### TASK REQUIREMENTS:
When you find the line with "- CFLAR (CASP8" among the records below, reproduce it and each line after it exactly, ending with the line with "- DNMT3A (DNA".

(Saved data entries)
---*---
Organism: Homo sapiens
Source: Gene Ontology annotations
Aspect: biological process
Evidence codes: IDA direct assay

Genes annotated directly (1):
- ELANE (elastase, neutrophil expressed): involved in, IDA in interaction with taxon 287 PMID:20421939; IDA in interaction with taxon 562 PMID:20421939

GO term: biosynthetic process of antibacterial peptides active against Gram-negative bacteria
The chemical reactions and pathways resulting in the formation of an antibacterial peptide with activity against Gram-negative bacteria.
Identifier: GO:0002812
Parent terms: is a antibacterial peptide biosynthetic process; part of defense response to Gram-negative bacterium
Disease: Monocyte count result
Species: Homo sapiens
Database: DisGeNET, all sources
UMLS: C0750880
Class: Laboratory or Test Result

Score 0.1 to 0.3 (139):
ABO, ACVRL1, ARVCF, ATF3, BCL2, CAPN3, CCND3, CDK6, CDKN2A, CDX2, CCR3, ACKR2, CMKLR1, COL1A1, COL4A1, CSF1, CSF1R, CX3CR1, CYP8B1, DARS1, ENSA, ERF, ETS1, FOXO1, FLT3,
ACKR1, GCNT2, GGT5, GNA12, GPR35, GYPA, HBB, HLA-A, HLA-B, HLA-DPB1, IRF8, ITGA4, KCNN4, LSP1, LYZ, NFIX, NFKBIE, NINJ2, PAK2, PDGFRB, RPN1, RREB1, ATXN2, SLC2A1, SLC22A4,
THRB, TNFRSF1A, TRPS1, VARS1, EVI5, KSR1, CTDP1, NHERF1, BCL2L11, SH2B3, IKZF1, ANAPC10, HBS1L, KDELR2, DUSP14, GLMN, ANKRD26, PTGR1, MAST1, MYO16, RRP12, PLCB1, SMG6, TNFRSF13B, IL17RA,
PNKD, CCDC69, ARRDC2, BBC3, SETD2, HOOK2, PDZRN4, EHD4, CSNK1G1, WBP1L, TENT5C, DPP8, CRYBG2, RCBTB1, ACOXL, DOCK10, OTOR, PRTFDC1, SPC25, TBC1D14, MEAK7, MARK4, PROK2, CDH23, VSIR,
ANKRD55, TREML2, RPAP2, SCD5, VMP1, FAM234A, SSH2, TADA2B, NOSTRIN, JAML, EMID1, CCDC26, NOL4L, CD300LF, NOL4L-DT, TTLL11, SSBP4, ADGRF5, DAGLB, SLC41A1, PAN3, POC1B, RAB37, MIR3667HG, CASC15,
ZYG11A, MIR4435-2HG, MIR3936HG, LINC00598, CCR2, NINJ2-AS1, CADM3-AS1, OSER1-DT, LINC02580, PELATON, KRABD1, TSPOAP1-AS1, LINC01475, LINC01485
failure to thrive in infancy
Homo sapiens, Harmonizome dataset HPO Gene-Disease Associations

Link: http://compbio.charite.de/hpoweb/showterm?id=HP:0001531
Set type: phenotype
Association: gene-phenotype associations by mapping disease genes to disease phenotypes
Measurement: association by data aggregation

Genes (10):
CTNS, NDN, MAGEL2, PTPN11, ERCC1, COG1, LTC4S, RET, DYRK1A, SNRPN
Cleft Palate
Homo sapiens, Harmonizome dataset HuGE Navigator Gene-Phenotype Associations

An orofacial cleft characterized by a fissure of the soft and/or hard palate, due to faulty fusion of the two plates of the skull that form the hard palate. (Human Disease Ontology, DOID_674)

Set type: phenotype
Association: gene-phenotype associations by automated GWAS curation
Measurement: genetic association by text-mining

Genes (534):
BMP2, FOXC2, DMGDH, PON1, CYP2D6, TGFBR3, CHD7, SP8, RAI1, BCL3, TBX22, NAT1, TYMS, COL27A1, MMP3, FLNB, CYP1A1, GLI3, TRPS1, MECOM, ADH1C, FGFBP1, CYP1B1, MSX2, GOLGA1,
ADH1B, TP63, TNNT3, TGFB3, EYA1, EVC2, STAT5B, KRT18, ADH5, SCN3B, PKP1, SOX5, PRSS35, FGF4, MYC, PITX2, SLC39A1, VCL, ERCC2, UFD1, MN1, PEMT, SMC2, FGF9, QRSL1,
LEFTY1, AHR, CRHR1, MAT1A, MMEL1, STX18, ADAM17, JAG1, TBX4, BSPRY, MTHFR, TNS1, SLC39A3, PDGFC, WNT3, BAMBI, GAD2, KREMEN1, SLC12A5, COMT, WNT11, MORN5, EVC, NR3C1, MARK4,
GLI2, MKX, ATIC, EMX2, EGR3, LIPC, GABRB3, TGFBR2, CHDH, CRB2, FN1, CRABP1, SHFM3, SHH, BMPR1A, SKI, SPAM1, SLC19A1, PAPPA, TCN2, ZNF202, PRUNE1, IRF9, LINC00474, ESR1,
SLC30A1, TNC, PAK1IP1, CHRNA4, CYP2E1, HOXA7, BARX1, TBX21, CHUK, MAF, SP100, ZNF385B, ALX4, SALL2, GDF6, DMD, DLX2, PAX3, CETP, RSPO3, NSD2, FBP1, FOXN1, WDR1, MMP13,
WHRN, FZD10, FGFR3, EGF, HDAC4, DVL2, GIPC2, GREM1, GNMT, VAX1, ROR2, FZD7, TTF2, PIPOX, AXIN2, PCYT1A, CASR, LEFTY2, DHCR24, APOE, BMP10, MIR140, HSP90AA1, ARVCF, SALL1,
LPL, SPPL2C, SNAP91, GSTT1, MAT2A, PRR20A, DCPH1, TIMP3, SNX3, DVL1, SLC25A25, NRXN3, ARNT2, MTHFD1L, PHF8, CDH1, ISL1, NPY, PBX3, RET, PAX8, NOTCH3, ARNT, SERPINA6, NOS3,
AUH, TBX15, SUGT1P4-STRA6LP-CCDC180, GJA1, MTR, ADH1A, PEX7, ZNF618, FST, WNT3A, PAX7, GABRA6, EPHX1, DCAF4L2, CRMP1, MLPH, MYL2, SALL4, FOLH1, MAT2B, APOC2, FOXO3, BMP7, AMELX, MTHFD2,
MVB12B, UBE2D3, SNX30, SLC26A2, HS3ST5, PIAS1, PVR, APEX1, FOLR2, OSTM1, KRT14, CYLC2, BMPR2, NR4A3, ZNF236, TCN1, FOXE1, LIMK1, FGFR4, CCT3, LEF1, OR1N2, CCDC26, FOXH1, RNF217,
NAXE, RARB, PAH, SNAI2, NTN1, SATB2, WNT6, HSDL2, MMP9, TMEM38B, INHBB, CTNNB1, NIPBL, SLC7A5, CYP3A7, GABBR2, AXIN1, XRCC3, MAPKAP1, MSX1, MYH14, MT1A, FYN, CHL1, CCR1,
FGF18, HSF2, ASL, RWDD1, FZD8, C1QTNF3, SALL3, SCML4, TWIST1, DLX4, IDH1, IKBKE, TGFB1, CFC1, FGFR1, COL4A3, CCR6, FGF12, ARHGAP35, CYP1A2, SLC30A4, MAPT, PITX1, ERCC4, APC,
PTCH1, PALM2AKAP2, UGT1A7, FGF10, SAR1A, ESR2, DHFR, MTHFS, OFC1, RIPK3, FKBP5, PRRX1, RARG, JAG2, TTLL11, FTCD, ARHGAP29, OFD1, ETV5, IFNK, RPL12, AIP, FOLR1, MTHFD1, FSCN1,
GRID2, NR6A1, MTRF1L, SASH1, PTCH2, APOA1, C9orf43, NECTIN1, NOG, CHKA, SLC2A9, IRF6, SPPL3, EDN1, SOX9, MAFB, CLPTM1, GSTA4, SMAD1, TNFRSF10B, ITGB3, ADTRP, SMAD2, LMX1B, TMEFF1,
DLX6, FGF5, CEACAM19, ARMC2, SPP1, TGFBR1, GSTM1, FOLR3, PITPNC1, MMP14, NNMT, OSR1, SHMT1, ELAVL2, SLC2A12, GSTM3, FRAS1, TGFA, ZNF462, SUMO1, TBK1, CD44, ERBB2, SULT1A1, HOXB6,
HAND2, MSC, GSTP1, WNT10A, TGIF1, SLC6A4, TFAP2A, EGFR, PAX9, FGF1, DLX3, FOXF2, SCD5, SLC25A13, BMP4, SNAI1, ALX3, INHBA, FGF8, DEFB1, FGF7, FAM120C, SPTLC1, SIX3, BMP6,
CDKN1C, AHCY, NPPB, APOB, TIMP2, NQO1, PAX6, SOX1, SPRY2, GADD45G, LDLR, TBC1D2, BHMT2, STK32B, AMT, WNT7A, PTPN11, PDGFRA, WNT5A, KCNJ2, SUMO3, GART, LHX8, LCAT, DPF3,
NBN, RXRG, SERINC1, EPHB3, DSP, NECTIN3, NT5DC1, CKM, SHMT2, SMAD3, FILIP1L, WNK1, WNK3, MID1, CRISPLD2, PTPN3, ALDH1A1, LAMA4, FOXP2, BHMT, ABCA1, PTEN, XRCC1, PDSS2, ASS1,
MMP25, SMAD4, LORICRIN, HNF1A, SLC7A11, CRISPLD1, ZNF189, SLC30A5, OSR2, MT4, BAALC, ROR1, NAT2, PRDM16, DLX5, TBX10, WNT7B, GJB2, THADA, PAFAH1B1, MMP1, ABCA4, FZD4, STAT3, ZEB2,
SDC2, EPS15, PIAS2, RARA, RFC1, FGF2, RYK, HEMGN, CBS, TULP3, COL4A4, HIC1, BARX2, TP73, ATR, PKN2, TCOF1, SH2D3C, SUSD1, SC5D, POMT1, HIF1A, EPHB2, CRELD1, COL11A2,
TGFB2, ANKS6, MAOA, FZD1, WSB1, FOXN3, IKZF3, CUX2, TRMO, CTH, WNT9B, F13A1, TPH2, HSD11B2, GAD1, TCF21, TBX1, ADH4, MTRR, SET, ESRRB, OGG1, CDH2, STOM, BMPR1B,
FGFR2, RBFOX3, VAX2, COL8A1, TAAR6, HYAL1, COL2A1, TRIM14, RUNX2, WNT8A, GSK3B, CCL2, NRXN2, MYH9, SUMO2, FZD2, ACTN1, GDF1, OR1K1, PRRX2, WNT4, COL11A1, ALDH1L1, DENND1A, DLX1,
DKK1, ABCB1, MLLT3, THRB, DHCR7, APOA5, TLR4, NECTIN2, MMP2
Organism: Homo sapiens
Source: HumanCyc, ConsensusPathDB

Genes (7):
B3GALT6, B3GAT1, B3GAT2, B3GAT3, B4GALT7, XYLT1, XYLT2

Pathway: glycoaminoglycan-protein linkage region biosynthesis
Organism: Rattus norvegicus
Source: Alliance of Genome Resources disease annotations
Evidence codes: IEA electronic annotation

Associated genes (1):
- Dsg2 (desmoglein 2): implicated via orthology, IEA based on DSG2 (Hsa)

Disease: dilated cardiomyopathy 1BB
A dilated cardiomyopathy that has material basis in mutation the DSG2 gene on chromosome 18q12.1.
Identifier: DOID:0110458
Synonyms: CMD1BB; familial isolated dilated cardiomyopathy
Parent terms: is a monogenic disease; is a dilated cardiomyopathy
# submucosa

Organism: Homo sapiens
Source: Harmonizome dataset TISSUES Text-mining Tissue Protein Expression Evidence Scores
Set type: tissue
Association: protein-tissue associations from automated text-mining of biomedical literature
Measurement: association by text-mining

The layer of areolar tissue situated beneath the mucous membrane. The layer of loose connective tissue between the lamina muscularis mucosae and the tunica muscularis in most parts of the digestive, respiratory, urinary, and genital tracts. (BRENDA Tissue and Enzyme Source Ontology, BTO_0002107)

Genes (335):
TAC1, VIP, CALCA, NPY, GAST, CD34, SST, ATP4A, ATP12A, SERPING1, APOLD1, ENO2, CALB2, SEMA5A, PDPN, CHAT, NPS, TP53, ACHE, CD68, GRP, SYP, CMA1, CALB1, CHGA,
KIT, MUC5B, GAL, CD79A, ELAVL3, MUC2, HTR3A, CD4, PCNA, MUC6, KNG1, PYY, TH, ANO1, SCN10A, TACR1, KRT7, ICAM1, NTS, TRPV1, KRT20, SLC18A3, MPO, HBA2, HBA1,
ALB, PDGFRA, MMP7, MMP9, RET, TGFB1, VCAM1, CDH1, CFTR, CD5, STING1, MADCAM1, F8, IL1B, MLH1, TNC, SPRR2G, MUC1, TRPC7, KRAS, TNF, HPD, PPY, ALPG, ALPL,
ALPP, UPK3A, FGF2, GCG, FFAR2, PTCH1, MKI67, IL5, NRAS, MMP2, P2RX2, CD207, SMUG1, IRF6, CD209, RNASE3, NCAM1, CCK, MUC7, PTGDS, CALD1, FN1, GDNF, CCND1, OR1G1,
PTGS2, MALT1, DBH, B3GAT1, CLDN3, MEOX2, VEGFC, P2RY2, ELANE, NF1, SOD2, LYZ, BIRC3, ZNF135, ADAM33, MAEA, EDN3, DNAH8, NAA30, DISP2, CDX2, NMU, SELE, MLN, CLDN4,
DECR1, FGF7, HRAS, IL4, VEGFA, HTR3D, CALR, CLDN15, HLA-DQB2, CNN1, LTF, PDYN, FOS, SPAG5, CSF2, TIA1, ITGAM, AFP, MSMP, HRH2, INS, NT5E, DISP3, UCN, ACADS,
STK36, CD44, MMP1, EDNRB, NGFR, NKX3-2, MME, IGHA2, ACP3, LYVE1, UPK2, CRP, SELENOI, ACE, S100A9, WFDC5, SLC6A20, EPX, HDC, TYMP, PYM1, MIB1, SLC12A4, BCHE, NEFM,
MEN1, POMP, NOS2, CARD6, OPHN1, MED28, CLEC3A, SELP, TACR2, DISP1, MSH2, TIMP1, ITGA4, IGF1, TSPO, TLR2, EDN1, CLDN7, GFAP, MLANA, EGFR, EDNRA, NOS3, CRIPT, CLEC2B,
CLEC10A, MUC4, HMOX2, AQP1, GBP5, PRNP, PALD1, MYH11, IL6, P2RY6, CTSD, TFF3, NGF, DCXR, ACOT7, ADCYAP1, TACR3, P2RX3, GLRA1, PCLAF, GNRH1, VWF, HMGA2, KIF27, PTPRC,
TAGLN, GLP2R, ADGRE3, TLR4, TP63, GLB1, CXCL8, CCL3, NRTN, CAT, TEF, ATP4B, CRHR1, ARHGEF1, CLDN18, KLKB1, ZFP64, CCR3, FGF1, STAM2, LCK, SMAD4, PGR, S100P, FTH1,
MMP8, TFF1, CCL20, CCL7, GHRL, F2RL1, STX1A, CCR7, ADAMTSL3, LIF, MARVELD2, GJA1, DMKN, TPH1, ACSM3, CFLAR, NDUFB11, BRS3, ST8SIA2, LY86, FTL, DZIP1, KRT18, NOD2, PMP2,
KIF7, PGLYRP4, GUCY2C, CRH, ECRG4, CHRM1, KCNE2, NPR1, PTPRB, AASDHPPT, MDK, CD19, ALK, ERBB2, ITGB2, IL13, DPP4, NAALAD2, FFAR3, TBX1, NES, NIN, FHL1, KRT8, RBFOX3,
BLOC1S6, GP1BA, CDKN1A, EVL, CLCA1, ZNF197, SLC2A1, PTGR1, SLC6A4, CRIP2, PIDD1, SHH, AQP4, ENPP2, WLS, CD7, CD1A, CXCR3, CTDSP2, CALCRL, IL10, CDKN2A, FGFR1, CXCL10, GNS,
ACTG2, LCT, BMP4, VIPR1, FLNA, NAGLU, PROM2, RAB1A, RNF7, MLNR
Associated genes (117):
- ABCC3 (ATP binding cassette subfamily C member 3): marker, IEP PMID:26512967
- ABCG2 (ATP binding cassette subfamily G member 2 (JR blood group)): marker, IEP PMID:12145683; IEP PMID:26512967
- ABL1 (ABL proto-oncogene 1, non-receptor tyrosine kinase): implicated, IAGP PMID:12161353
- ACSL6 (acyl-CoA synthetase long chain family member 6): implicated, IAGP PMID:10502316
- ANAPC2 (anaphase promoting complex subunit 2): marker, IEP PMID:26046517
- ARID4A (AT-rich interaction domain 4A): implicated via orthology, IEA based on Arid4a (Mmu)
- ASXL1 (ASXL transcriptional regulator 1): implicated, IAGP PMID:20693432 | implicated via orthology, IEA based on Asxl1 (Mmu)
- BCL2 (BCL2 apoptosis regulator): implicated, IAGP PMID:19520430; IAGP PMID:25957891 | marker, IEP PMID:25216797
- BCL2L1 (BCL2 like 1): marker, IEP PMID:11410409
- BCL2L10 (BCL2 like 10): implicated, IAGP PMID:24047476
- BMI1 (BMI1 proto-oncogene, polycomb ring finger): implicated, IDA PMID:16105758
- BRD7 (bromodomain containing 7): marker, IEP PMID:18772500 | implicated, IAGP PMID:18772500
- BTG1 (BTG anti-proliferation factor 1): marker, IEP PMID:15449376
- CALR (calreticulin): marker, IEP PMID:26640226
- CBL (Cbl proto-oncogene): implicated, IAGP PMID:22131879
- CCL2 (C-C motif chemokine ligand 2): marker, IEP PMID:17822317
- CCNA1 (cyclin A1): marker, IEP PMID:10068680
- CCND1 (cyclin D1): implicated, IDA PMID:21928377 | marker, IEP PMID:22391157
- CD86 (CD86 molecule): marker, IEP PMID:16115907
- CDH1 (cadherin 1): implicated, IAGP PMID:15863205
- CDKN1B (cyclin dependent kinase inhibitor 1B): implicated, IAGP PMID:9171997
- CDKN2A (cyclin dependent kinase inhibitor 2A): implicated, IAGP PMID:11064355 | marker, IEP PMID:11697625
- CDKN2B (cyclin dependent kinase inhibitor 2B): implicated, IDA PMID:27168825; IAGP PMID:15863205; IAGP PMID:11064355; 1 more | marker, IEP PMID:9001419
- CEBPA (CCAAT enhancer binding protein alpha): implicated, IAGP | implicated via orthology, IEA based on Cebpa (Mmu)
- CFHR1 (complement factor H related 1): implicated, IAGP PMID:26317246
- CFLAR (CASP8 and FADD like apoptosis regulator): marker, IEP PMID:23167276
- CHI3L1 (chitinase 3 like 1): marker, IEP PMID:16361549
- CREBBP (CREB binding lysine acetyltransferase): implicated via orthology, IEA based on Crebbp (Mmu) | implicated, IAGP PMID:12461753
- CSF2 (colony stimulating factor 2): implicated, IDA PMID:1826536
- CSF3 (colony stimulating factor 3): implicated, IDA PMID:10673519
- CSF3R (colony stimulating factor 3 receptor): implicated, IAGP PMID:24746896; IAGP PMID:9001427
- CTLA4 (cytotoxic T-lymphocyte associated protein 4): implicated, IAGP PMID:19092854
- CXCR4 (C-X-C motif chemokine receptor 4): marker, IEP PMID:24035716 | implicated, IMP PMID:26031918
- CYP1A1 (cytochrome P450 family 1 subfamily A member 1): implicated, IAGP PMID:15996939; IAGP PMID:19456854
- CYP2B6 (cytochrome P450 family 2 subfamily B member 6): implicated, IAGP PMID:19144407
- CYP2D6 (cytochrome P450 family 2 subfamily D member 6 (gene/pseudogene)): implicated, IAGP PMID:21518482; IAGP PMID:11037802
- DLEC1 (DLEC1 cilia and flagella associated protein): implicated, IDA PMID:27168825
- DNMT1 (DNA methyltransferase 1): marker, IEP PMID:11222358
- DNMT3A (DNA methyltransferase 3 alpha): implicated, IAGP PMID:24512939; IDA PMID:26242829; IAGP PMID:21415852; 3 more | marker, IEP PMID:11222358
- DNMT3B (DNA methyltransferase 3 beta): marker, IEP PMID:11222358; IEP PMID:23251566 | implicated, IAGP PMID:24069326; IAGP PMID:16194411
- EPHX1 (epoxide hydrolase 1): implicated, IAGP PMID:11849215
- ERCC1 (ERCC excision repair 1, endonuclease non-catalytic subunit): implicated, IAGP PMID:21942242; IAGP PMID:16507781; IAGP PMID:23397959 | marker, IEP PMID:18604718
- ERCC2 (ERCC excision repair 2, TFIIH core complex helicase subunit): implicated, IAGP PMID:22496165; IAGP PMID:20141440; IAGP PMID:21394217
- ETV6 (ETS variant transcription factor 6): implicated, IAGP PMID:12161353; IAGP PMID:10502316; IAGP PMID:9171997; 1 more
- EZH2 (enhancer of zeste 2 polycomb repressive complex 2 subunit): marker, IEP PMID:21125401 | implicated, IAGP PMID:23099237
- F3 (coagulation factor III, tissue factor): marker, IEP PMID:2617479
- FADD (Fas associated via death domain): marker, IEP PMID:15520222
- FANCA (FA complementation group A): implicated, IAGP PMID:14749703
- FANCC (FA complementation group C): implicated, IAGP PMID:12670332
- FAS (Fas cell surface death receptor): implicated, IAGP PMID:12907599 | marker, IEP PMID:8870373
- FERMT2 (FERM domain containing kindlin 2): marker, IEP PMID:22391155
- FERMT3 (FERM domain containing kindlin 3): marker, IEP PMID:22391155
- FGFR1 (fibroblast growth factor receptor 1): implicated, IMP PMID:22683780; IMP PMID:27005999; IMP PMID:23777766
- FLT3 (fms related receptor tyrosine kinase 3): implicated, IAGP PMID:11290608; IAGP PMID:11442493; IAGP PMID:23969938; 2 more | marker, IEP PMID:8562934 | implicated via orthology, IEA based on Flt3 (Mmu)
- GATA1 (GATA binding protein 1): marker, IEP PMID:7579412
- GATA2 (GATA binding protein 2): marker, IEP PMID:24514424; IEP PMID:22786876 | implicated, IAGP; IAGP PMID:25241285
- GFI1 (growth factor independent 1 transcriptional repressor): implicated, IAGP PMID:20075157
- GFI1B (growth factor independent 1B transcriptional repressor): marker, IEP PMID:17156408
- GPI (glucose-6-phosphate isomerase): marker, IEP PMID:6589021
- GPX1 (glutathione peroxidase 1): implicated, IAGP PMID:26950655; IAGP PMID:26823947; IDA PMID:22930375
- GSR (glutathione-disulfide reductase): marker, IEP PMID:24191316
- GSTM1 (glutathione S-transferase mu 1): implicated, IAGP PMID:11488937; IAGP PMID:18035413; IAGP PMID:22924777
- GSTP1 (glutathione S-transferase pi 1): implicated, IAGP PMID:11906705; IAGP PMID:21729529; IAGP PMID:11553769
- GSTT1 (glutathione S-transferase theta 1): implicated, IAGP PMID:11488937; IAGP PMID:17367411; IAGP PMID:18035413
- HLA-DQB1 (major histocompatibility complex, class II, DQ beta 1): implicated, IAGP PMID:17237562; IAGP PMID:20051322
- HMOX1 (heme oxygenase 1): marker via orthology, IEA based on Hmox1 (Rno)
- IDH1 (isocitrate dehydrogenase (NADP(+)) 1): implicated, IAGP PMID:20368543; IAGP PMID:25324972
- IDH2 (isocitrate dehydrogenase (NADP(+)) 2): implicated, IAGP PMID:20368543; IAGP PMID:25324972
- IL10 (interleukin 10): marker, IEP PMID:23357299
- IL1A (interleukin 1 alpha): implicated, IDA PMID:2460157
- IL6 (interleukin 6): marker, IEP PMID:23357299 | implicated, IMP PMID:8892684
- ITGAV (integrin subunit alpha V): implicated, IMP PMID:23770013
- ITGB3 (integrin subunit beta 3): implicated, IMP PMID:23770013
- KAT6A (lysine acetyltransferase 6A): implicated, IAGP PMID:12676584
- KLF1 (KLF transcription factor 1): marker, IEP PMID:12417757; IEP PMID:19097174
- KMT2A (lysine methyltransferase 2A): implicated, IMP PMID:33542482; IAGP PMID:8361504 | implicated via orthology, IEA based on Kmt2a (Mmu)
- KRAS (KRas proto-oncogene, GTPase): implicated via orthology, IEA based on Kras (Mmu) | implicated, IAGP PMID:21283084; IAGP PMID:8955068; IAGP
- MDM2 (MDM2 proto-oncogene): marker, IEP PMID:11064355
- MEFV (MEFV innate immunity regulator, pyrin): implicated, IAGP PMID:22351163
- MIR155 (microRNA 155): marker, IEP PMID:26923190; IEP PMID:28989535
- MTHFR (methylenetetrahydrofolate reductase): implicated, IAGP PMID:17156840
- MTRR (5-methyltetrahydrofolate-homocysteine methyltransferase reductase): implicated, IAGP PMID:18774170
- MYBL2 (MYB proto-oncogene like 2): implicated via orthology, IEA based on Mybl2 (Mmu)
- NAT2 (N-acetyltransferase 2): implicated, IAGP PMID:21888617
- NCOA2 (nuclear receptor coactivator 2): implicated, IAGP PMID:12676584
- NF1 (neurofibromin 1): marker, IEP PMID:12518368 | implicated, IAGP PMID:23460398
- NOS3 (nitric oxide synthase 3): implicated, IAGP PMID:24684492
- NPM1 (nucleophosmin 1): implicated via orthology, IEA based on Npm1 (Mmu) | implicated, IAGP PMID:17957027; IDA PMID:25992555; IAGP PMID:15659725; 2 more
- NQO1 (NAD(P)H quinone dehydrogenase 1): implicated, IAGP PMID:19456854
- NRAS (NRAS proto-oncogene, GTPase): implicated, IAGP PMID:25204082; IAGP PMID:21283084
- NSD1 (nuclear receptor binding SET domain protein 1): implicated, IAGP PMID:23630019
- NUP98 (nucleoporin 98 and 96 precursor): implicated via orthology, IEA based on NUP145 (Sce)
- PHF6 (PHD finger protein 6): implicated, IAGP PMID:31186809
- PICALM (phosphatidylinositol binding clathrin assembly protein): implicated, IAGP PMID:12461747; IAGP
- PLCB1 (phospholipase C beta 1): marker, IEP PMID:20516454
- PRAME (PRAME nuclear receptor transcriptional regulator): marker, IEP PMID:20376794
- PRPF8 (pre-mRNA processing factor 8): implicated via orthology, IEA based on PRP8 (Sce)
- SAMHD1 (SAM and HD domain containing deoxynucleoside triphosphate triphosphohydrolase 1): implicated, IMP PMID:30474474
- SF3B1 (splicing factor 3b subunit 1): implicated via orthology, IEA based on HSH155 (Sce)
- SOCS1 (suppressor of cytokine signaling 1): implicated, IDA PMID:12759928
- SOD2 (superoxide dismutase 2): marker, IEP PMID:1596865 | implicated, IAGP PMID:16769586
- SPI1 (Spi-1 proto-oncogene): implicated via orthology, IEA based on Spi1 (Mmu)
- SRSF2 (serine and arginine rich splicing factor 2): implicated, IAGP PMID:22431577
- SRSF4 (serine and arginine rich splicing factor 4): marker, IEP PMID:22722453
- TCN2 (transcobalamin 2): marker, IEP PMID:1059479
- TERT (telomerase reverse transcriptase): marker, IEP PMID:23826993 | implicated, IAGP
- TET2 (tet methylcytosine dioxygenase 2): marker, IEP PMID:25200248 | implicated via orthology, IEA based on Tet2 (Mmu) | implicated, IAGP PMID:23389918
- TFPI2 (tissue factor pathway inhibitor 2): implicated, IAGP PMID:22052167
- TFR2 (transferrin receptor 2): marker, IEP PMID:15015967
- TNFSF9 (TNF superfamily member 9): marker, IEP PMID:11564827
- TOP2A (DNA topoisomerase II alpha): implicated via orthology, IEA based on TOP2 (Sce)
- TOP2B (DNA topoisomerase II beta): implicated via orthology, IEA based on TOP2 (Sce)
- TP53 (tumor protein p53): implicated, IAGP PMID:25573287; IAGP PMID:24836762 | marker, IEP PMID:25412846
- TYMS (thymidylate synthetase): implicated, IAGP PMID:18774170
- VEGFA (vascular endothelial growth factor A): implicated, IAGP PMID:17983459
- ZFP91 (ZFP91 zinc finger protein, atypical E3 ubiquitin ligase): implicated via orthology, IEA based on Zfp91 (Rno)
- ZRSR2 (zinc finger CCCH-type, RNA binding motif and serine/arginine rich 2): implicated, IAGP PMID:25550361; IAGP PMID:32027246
---*---
### PROBLEM SOLUTION:
- CFLAR (CASP8 and FADD like apoptosis regulator): marker, IEP PMID:23167276
- CHI3L1 (chitinase 3 like 1): marker, IEP PMID:16361549
- CREBBP (CREB binding lysine acetyltransferase): implicated via orthology, IEA based on Crebbp (Mmu) | implicated, IAGP PMID:12461753
- CSF2 (colony stimulating factor 2): implicated, IDA PMID:1826536
- CSF3 (colony stimulating factor 3): implicated, IDA PMID:10673519
- CSF3R (colony stimulating factor 3 receptor): implicated, IAGP PMID:24746896; IAGP PMID:9001427
- CTLA4 (cytotoxic T-lymphocyte associated protein 4): implicated, IAGP PMID:19092854
- CXCR4 (C-X-C motif chemokine receptor 4): marker, IEP PMID:24035716 | implicated, IMP PMID:26031918
- CYP1A1 (cytochrome P450 family 1 subfamily A member 1): implicated, IAGP PMID:15996939; IAGP PMID:19456854
- CYP2B6 (cytochrome P450 family 2 subfamily B member 6): implicated, IAGP PMID:19144407
- CYP2D6 (cytochrome P450 family 2 subfamily D member 6 (gene/pseudogene)): implicated, IAGP PMID:21518482; IAGP PMID:11037802
- DLEC1 (DLEC1 cilia and flagella associated protein): implicated, IDA PMID:27168825
- DNMT1 (DNA methyltransferase 1): marker, IEP PMID:11222358
- DNMT3A (DNA methyltransferase 3 alpha): implicated, IAGP PMID:24512939; IDA PMID:26242829; IAGP PMID:21415852; 3 more | marker, IEP PMID:11222358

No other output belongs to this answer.